The Munich Higher Regional Court has ordered Danone’s former media buying agency to make full disclosure of kick-backs and other benefits arising from its work for Danone. A damages claim by Danone will likely follow as Piet Weinreich of Osborne Clarke Munich reports.
Who: Higher Regional Court (Munich) and Danone Germany v Carat (Aegis)
When: 23 December 2009
Where: Munich, Germany
Law stated as at: 26 February 2010
The German office of media buying agency Carat, a subsidiary of Aegis Group plc, has for years been in dispute with its now ex client Danone over media credits and discounts.
Danone argues that it failed to receive from Carat the full benefit of discounts gained by Carat from bulk media purchases made on Danone’s behalf between 2003 and 2005. Carat takes the position that it has provided as much transparency as industry practice requires.
According to the contract, Carat was entrusted with the administration of Danone’s TV advertising budget and responsible for placing TV commercial spots for Danone. In return Carat was awarded approx. 1.1 % of the advertising spend plus success-related payments. Inter alia the contract contained the following (translated) clause:
“Carat shall for the customer realize all possible advantages in the market that can be realized within the contractual relationship and pass them on to the customer in full.

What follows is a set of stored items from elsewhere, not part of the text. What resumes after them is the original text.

A KEGG organism pathway
Organism: Legionella pneumophila subsp. pneumophila LPE509 (Prokaryotes > Bacteria > other Gammaproteobacteria > Legionella)

Reaction sequence 1
Step 1: Chorismate <=> 4-Hydroxybenzoate. Reaction R01302. No gene of this genome is placed on this step.
Step 2: 4-Hydroxybenzoate + all-trans-Polyprenyl diphosphate => 4-Hydroxy-3-polyprenylbenzoate. all-trans-Polyprenyl diphosphate + 4-Hydroxybenzoate <=> 4-Hydroxy-3-polyprenylbenzoate + Diphosphate (R05000, EC 2.5.1.39). Catalysed by 4-hydroxybenzoate polyprenyltransferase: LPE509_01773.
Step 3: 4-Hydroxy-3-polyprenylbenzoate => 2-Polyprenylphenol. 2-Polyprenylphenol + CO2 <=> 4-Hydroxy-3-polyprenylbenzoate (R04985, EC 4.1.1.98). Catalysed by 4-hydroxy-3-polyprenylbenzoate decarboxylase: LPE509_00078; flavin prenyltransferase: LPE509_00142.
Step 4: 2-Polyprenylphenol => 2-Polyprenyl-6-hydroxyphenol. Reaction R08768. No gene of this genome is placed on this step.
Step 5: 2-Polyprenyl-6-hydroxyphenol => 2-Polyprenyl-6-methoxyphenol. 2-Polyprenyl-6-hydroxyphenol + S-Adenosyl-L-methionine <=> 2-Polyprenyl-6-methoxyphenol + S-Adenosyl-L-homocysteine (R08769, EC 2.1.1.222). Catalysed by 2-polyprenyl-6-hydroxyphenyl methylase / 3-demethylubiquinone-9 3-methyltransferase: LPE509_01495.
Step 6: 2-Polyprenyl-6-methoxyphenol => 2-Methoxy-6-all-trans-polyprenyl-1,4-benzoquinol. 2-Polyprenyl-6-methoxyphenol + Oxygen <=> 2-Methoxy-6-all-trans-polyprenyl-1,4-benzoquinol + H2O (R12658, EC 1.14.13.-). Catalysed by 2-octaprenyl-6-methoxyphenol hydroxylase: LPE509_03161.
Step 7: 2-Methoxy-6-all-trans-polyprenyl-1,4-benzoquinol => 5-Methoxy-2-methyl-3-(all-trans-polyprenyl)benzene-1,4-diol. S-Adenosyl-L-methionine + 2-Methoxy-6-all-trans-polyprenyl-1,4-benzoquinol <=> S-Adenosyl-L-homocysteine + 5-Methoxy-2-methyl-3-(all-trans-polyprenyl)benzene-1,4-diol (R09737, EC 2.1.1.201). Catalysed by demethylmenaquinone methyltransferase / 2-methoxy-6-polyprenyl-1,4-benzoquinol methylase: LPE509_00119.
Step 8: 5-Methoxy-2-methyl-3-(all-trans-polyprenyl)benzene-1,4-diol => 3-Demethylubiquinol. 5-Methoxy-2-methyl-3-(all-trans-polyprenyl)benzene-1,4-diol + Reduced acceptor + Oxygen <=> 3-Demethylubiquinol + Acceptor + H2O (R12067, EC 1.14.99.60). Catalysed by 3-demethoxyubiquinol 3-hydroxylase: LPE509_03216.
Step 9: 3-Demethylubiquinol => Ubiquinol. S-Adenosyl-L-methionine + 3-Demethylubiquinol <=> S-Adenosyl-L-homocysteine + Ubiquinol (R12657, EC 2.1.1.64). Catalysed by 2-polyprenyl-6-hydroxyphenyl methylase / 3-demethylubiquinone-9 3-methyltransferase: LPE509_01495.

Further reactions
Demethylmenaquinol => Menaquinol. Demethylmenaquinol + S-Adenosyl-L-methionine <=> Menaquinol + S-Adenosyl-L-homocysteine (R09736, EC 2.1.1.163). Catalysed by demethylmenaquinone methyltransferase / 2-methoxy-6-polyprenyl-1,4-benzoquinol methylase: LPE509_00119.
Phylloquinone => Phylloquinol. Phylloquinone + NADH + H+ <=> Phylloquinol + NAD+ (R03816, EC 1.6.5.2). Catalysed by NAD(P)H dehydrogenase (quinone): LPE509_02569.
Links 2-Polyprenyl-3-methyl-6-methoxy-1,4-benzoquinone and 2-Polyprenyl-3-methyl-5-hydroxy-6-methoxy-1,4-benzoquinone. 2-Polyprenyl-3-methyl-6-methoxy-1,4-benzoquinone + Reduced acceptor + Oxygen <=> 2-Polyprenyl-3-methyl-5-hydroxy-6-methoxy-1,4-benzoquinone + Acceptor + H2O (R08775, EC 1.14.13.-). Catalysed by 3-demethoxyubiquinol 3-hydroxylase: LPE509_03216.
Menaquinone => Menaquinol. Menaquinone + H+ + NADH <=> Menaquinol + NAD+ (R02964, EC 1.6.5.2). Catalysed by NAD(P)H dehydrogenase (quinone): LPE509_02569.
3-(4-Hydroxyphenyl)pyruvate => Homogentisate. 3-(4-Hydroxyphenyl)pyruvate + Oxygen <=> Homogentisate + CO2 (R02521, EC 1.13.11.27). Catalysed by 4-hydroxyphenylpyruvate dioxygenase: LPE509_00812.
2-Polyprenyl-6-methoxyphenol + Oxygen <=> 2-Polyprenyl-6-methoxy-1,4-benzoquinone + H2O (R08773, EC 1.14.13.-). Catalysed by 2-octaprenyl-6-methoxyphenol hydroxylase: LPE509_03161.
2-Polyprenyl-6-methoxy-1,4-benzoquinone + S-Adenosyl-L-methionine <=> 2-Polyprenyl-3-methyl-6-methoxy-1,4-benzoquinone + S-Adenosyl-L-homocysteine (R08774). Catalysed by demethylmenaquinone methyltransferase / 2-methoxy-6-polyprenyl-1,4-benzoquinol methylase: LPE509_00119.

This pathway is Ubiquinone and other terpenoid-quinone biosynthesis - Legionella pneumophila subsp. pneumophila LPE509.
KEGG pathway lpu00130
Class: Metabolism > Metabolism of cofactors and vitamins

Ubiquinone (UQ), also called coenzyme Q, and plastoquinone (PQ) are electron carriers in oxidative phosphorylation and photosynthesis, respectively. The quinoid nucleus of ubiquinone is derived from the shikimate pathway; 4-hydroxybenzoate is directly formed from chorismate in bacteria, while it can be formed from either chorismate or tyrosine in yeast. The following biosynthesis of terpenoid moiety involves reactions of prenylation, decarboxylation, and three hydroxylations alternating with three methylations. The order of these reactions are somewhat different between bacteria and yeast. Phylloquinone (vitamin K1), menaquinone (vitamin K2), and tocopherol (vitamin E) are fat-soluble vitamins. Phylloquinone is a compound present in all photosynthetic plants serving as a cofactor for photosystem I-mediated electron transport. Menaquinone is an obligatory component of the electron-transfer pathway in bacteria.
EMBL GEMs Oxalobacter formigenes HC 1: Threonine and Lysine Metabolism
Organism: Oxalobacter formigenes HC 1
13 reactions and 16 genes.
The model file names no subsystems; reactions are grouped by the subsystem or pathway that their identifiers have in BiGG, VMH, KEGG or MetaCyc.

reaction | equation | compartment | EC | gene rule | PMID
ASAD: Aspartate-semialdehyde dehydrogenase | L-Aspartate 4-semialdehyde + NADP+ + Phosphate <=> 4-Phospho-L-aspartate + H+ + NADPH | cytosol | 1.2.1.11 | asd | -
ASPK: Aspartate kinase | L-Aspartate + ATP <=> 4-Phospho-L-aspartate + ADP | cytosol | 2.7.2.4 | BRW83_RS10920 | -
ATHRDHr: L-allo-threonine dehydrogenase | L-Allo-threonine + NADP+ <=> L-2-Amino-3-oxobutanoate + H+ + NADPH | cytosol | 1.1.1.381 | BRW83_RS08710 or WP_036602880.1 | -
DHDPS: Dihydrodipicolinate synthase | L-Aspartate 4-semialdehyde + Pyruvate => 2,3-Dihydrodipicolinate + H+ + 2 H2O | cytosol | - | dapA | -
DHDPRy: Dihydrodipicolinate reductase (NADPH) | 2,3-Dihydrodipicolinate + H+ + NADPH => NADP+ + 2,3,4,5-Tetrahydrodipicolinate | cytosol | 1.3.1.26 | dapB | -
THDPS: Tetrahydrodipicolinate succinylase | H2O + Succinyl-CoA + 2,3,4,5-Tetrahydrodipicolinate => CoA + N-Succinyl-2-L-amino-6-oxoheptanedioate | cytosol | 2.3.1.117 | dapD | -
SDPTA: Succinyldiaminopimelate transaminase | 2-Oxoglutarate + N-Succinyl-LL-2,6-diaminoheptanedioate <=> L-Glutamate + N-Succinyl-2-L-amino-6-oxoheptanedioate | cytosol | 2.6.1.17 | dapC or BRW83_RS01890 | -
HSK: Homoserine kinase | ATP + L-Homoserine => ADP + H+ + O-Phospho-L-homoserine | cytosol | 2.7.1.39 | BRW83_RS01340 | -
THRS: Threonine synthase | H2O + O-Phospho-L-homoserine => Phosphate + L-Threonine | cytosol | 4.2.3.1 | thrC | -
SDPDS: Succinyl-diaminopimelate desuccinylase | H2O + N-Succinyl-LL-2,6-diaminoheptanedioate => LL-2,6-Diaminoheptanedioate + Succinate | cytosol | 3.5.1.18 | BRW83_RS09625 or dapE | -
DAPE: Diaminopimelate epimerase | LL-2,6-Diaminoheptanedioate <=> Meso-2,6-Diaminoheptanedioate | cytosol | 5.1.1.7 | dapF | -
DAPDC: Diaminopimelate decarboxylase | Meso-2,6-Diaminoheptanedioate + H+ => CO2 + L-Lysine | cytosol | 4.1.1.20 | lysA | -
LYSDC: Lysine decarboxylase | H+ + L-Lysine => 1,5-Diaminopentane + CO2 | cytosol | 4.1.1.18 | BRW83_RS09485 | -
Organism: Escherichia coli O26:H11 str. 11368
Category: Metabolite Pathway / Metabolic
Propagated by homology from SMP0001038

Description:
Fatty acid oxidation is also known as beta-oxidation. Fatty acids are an important energy source because they are anhydrous and can be reduced. Fatty acids are good sources of energy as they yield more energy than carbohydrates. The fatty acid oxidation pathway degrades fatty acids into acetyl-CoA under anaerobic and aerobic conditions. Enzymes of this pathway can process short and long chain fatty acids. The first step in the pathway is the conversion of acyl-CoA to enoyl-CoA. The pathway continues in a cycle, each turn removing two carbon atoms from the input acyl-CoA to produce acetyl-CoA. Each turn also produces NADH.

References:
PMID 9748275, PMID 9097039, PMID 9278503, PMID 16738553, PMID 9205837, PMID 2191949, PMID 2204034, PMID 1699931, PMID 19165319

Pathway: Fatty Acid Oxidation (Octanoate) (SMP0371017)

Monetary advantages that are neither part of the media’s rates nor customary in the market shall be passed on to the customer in full.”
Since the relationship ended, Danone has argued that Carat has failed to honour its commitments under these provisions by not passing on the full benefits of all discounts derived from its business.
Danone filed action against Carat to obtain disclosure of all relevant information in order to be able to substantiate a relevant claim for damages, which some have estimated as potentially totalling up to £13.2 million.
Kick-back disclosure ordered
Carat argued that it had provided all necessary information and passed on all benefits that was customary in the industry and that to require it to disclose more would unreasonably oblige it to reveal commercially sensitive information.
The Munich court found that the parties had clearly signed a contract obliging the media agency to pass on to Danone all benefits obtained in connection with the business. It also rejected Carat’s arguments for the most part and ordered it to disclose all relevant information, especially regarding discounts in kind (free spots), kick-back payments and other benefits not already revealed to Danone for the years 2003-2005.
The court order also obliges Carat to disclose relevant information held by Carat’s subsidiaries, such as the purchasing company of the Aegis Media Group: Aegis Media Central Services. In its judgement the court generally acknowledged Danone’s contractual entitlement to be forwarded benefits Carat was able to secure during that time and due to the business relationship with Danone, regardless of whether these benefits were customer or agency related and also regardless of whether they were customary in the market or not.
Some benefits not covered
However, the court noted that the agreement between the parties could not have meant that absolutely all benefits secured by Carat during the time of their business relationship would have to be forwarded.
Without clearly defining where it drew the line, the court ruled that the relevant clause in the agreement could not be read to include such benefits as Carat derived through its own entrepreneurial activities or those that Carat received due to its dominant position in the market. According to the court’s ruling Carat is not obliged to disclose information to Danone with regard to these benefits.
Also, the Munich Court ruled that the subsequent claim for damages could not be quantified by simply taking Danone’s percentage share of Carat’s business and measuring it against all other Carat customers. Instead, it was necessary to take into account the importance of each customer to reflect its respective ability to obtain such benefits in the market.
The court expressly denied Carat leave to appeal its decision. However, Carat is not going to leave matters there. In a press release issued immediately after the announcement of the verdict, Carat stated that they would take the matter before the German Federal Court.
Why this matters:
The judgement was the first pronouncement by a German Court on the much discussed obligation to forward so-called kick-back payments and other benefits in kind such as free spots to the assigning customer.
The court ruled that the customer is generally entitled to be forwarded such benefits. However, it is important to keep in mind that in the case at hand the governing contract between the parties included a clause that according to its wording was designed to cover just such cases.
Also, the court declared that even with such a clause in the contract, not all benefits that a media agency is able to secure must be forwarded to the customer. The court made clear that there are certain benefits, deriving from the agency’s entrepreneurial activity and its position in the relevant market to which only the agency is entitled. It remains to be seen, however, exactly where the line is to be drawn between these benefits which the agency can keep and credits for which they should account.
Finally, according to the court’s ruling, the actual amount claimable by the assigning client must be derived through a differential analysis of the agency’s clients, taking into account their respective positions in the market and thus the ability of the agency to secure larger benefits based on the volume of business attributable to that client’s business. As a result, smaller companies with a smaller marketing budget will most likely not benefit from this development as much as those with a larger marketing budget.